Since you do a lot of different things, I’ll start by asking you what you’re currently doing.
I’ve always done a lot of different things, which is what I like. I’m currently President of the design division at Sterling Brands, Chair of the Masters in Branding Program at the School of Visual Arts, a contributing editor at Print Magazine, and I host the design podcast, Design Matters.
When do you sleep?
People always ask me this! Believe it or not, I’m a big sleeper and I like to get a minimum of seven hours a night. I think high-energy people need a lot of sleep to stay high-energy.
Would you describe your path to doing all the things you’re doing now? You can go as far back as you’d like.
That’s 30 years! Are you really sure you want to hear the whole story?
Of course. We want to give our readers a sense of how you got to where you are now.
Okay, get comfortable. I graduated college in 1983; this is my thirtieth year as a professional practitioner of design. My first ten years after college were experiments in rejection and despair. I knew that I wanted to do something special but, frankly, I didn’t have the guts to do anything special. When I graduated, I didn’t feel confident enough, optimistic enough, or hopeful enough to believe that I could get what I really wanted. I wasn’t living what I would consider to be my highest self—in fact, I was probably living my most fearful self.
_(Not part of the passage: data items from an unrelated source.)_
A KEGG organism pathway
Organism: Synechocystis sp. IPPAS B-1465 (Prokaryotes > Bacteria > Cyanobacteriota > Synechocystis)

Reaction sequence 1:
1. Pyruvate => (R)-2-Methylmalate. Reaction R07399. No gene of this genome is placed on this step.
2. (R)-2-Methylmalate <=> 2-Methylmaleate. (R)-2-Methylmalate <=> 2-Methylmaleate + H2O (R03896, EC 4.2.1.35). Catalysed by 3-isopropylmalate/(R)-2-methylmalate dehydratase large subunit: leuC (C7I86_15890); 3-isopropylmalate/(R)-2-methylmalate dehydratase small subunit: leuD (C7I86_08975).
3. 2-Methylmaleate <=> D-erythro-3-Methylmalate. 2-Methylmaleate + H2O <=> D-erythro-3-Methylmalate (R03898, EC 4.2.1.35). Catalysed by 3-isopropylmalate/(R)-2-methylmalate dehydratase large subunit: leuC; 3-isopropylmalate/(R)-2-methylmalate dehydratase small subunit: leuD.
4. D-erythro-3-Methylmalate <=> 2-Oxobutanoate. 2-Oxobutanoate + CO2 + NADH + H+ <=> D-erythro-3-Methylmalate + NAD+ (R00994, EC 1.1.1.85). Catalysed by 3-isopropylmalate dehydrogenase: leuB (C7I86_07520).

Further reactions:
* Pyruvate => (S)-2-Acetolactate. (S)-2-Acetolactate + CO2 <=> 2 Pyruvate (R00226, EC 2.2.1.6). Catalysed by acetolactate synthase I/II/III large subunit: ilvB (C7I86_07255), C7I86_07295; acetolactate synthase I/III small subunit: ilvN (C7I86_12085).
* Itaconate <=> Itaconyl-CoA. ATP + Itaconate + CoA <=> ADP + Orthophosphate + Itaconyl-CoA (R02404, EC 6.2.1.5). Catalysed by succinyl-CoA synthetase alpha subunit: C7I86_09405; succinyl-CoA synthetase beta subunit: C7I86_01925.

Name of this pathway: C5-Branched dibasic acid metabolism - Synechocystis sp. IPPAS B-1465
KEGG pathway syo00660
Class: Metabolism > Carbohydrate metabolism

My first job was creating rudimentary paste-up and layouts for a cable magazine—fairly old school stuff. After that, I worked as a designer for a real estate company, which was the worst job I’ve had in my career. I quit in despair after a year and started my own little business with a partner. This might have seemed like a fearless thing to do, but I wouldn’t say that the work we were doing warranted that description. It was the mid to late 1980s and back then, there was a big, powerful design scene happening in New York. I felt like I wasn’t contributing anything meaningful and was in awe of designers who I thought were indeed making a difference: Tibor Kalman, Emily Oberman, Steven Doyle, Bill Drenttel, and the folks at firms such as Doublespace and Manhattan Design. My work at the time felt very feeble in comparison.
Then I got divorced, quit my job, and moved out of my apartment—all within a few months of each other. I was homeless, unemployed, and turning 30, which was difficult, but I slowly started to put the pieces of my life back together.
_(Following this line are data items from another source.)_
One subsystem of Generated by homology with MetaCyc database (JunGeng/Microbiota-D3), a genome-scale metabolic model of Ruminococcaceae bacterium D16: 3 reactions and 4 genes.

- hydrogencarbonate + H+ <=> CO2 + H2O in the system. carbonic anhydrase;carbonate dehydratase;beta-carbonic anhydrase (EC 4.2.1.1), encoded by WP_008982431.1. PMID 2433278.
- acetyl-CoA + a [BCCP dimer]-N6-carboxybiotinyl-L-lysine => malonyl-CoA + a [BCCP dimer]-N6-biotinyl-L-lysine in the system. acetyl-CoA carboxyltransferase;acetyl-CoA carboxylase;acetyl-CoA carboxytransferase;acetyl/propionyl-coa carboxylase alpha chain;Biotin carboxylase;acetyl CoA carboxytransferase (EC 2.1.3.15), encoded by WP_040648766.1 or WP_040648769.1.
- ATP + hydrogencarbonate + a [BCCP dimer]-N6-biotinyl-L-lysine => ADP + H+ + phosphate + a [BCCP dimer]-N6-carboxybiotinyl-L-lysine in the system. biotin carboxylase;Biotin carboxylase (EC 6.3.4.14), encoded by WP_008979943.1.

Genes: WP_008982431.1, WP_040648766.1, WP_040648769.1, WP_008979943.1

Subsystem: 3-hydroxypropanoate cycle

Shortly thereafter, I decided that I wanted to work for Frankfurt Balkind, the best design firm in the country at that time. Through a friend, I got an interview and when I showed Aubrey Balkind my portfolio, he said he’d hire me, but not as a designer—he didn’t think my work was good enough. And this was all the work I had created in my entire career thus far! But I really wanted to work there, so I took the job he offered me—a job in marketing.
About a year later, I got a call from a headhunter and he spoke to me about a job at a branding consultancy called The Schechter Group. I’d never done “formal” brand identity in my life, but it was incredibly compelling to me. Despite not having been the world’s greatest marketing director and not having had the smoothest of relationships with Aubrey, when I gave him my notice, he looked me in the eye and told me that I was going to be very good in package design. He was right. For the first time in my life, I found my niché.
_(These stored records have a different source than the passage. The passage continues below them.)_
Bacterial chemotaxis - Sphingopyxis sp. OPL5
KEGG pathway spog02030
Organism: Sphingopyxis sp. OPL5 (Prokaryotes > Bacteria > Alphaproteobacteria > Sphingopyxis)
Only part of this genome's gene assignments is listed here.
Class: Cellular Processes > Cell motility

Interactions and regulation (reference wiring, genes placed by orthology):
- Key: -> activation, -| inhibition, => induced expression, =| repressed expression, --- binding, -+- dissociation, ..> indirect effect, -/- lost interaction, ... state change.
- EEB18_003655 [cheA] -> cheB (phosphorylation)
- the complex of fliN + EEB18_003860 [fliG] ..> motA

Genes:
- EEB18_003860: flagellar motor switch protein FliG [K02410]
- fliN (EEB18_003895): flagellar motor switch protein FliN [K02417]
- motA (EEB18_003945): chemotaxis protein MotA [K02556]
- EEB18_003655: chemotaxis protein CheW [K03407; EC 2.7.13.3]
- cheB (EEB18_003640): two-component system, chemotaxis family, protein-glutamate methylesterase/glutaminase [K03412; EC 3.1.1.61, 3.5.1.44]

Currently, my day job is at Sterling Brands, where I am president of the design group. I have been there for 18 years. We do three things really well—brand strategy, innovation, and brand design. In every case, we work diligently with our clients to deliver fresh, inspiring, and what we hope is high quality work. We provide a passionate point of view, what we consider to be intelligent guidance, and measurable results.
So that’s the history of my day jobs! Now, on to some of my additional passions.
In 2005, I started my Design Matters podcast. I often say that Design Matters began with an idea and a telephone line. After an offer from the Voice America Business Network to create an online radio show in exchange for a fee—yes, I had to pay them—I decided that interviewing designers who I revered would be an inventive way to ask my heroes everything I wanted to know about them. I started broadcasting Design Matters live from a telephone modem in my office at Sterling Brands. After the first dozen episodes, I began to distribute the episodes free on iTunes, making it the first ever design podcast to be distributed in this manner. I realized the opportunity to share the brilliance of my guests with an audience I never expected was the gift of a lifetime, but as the show grew in popularity, I recognized that I needed to upgrade both the sound quality and the distribution. After 100 episodes on Voice America, I was invited to publish Design Matters on Design Observer by co-founder Bill Drenttel. Design Matters is now the anchor show on Design Observer’s media channel, and the show is produced at the specially built podcast studio located at my Masters in Branding program at the School of Visual Arts in New York City. I’ve done nearly 200 episodes to date.
“My first ten years after college were experiments in rejection and despair. I knew that I wanted to do something special but, frankly, I didn’t have the guts to do anything special. When I graduated, I didn’t feel confident enough, optimistic enough, or hopeful enough to believe that I could get what I really wanted.”
That’s amazing! You’ve also written a few books, right?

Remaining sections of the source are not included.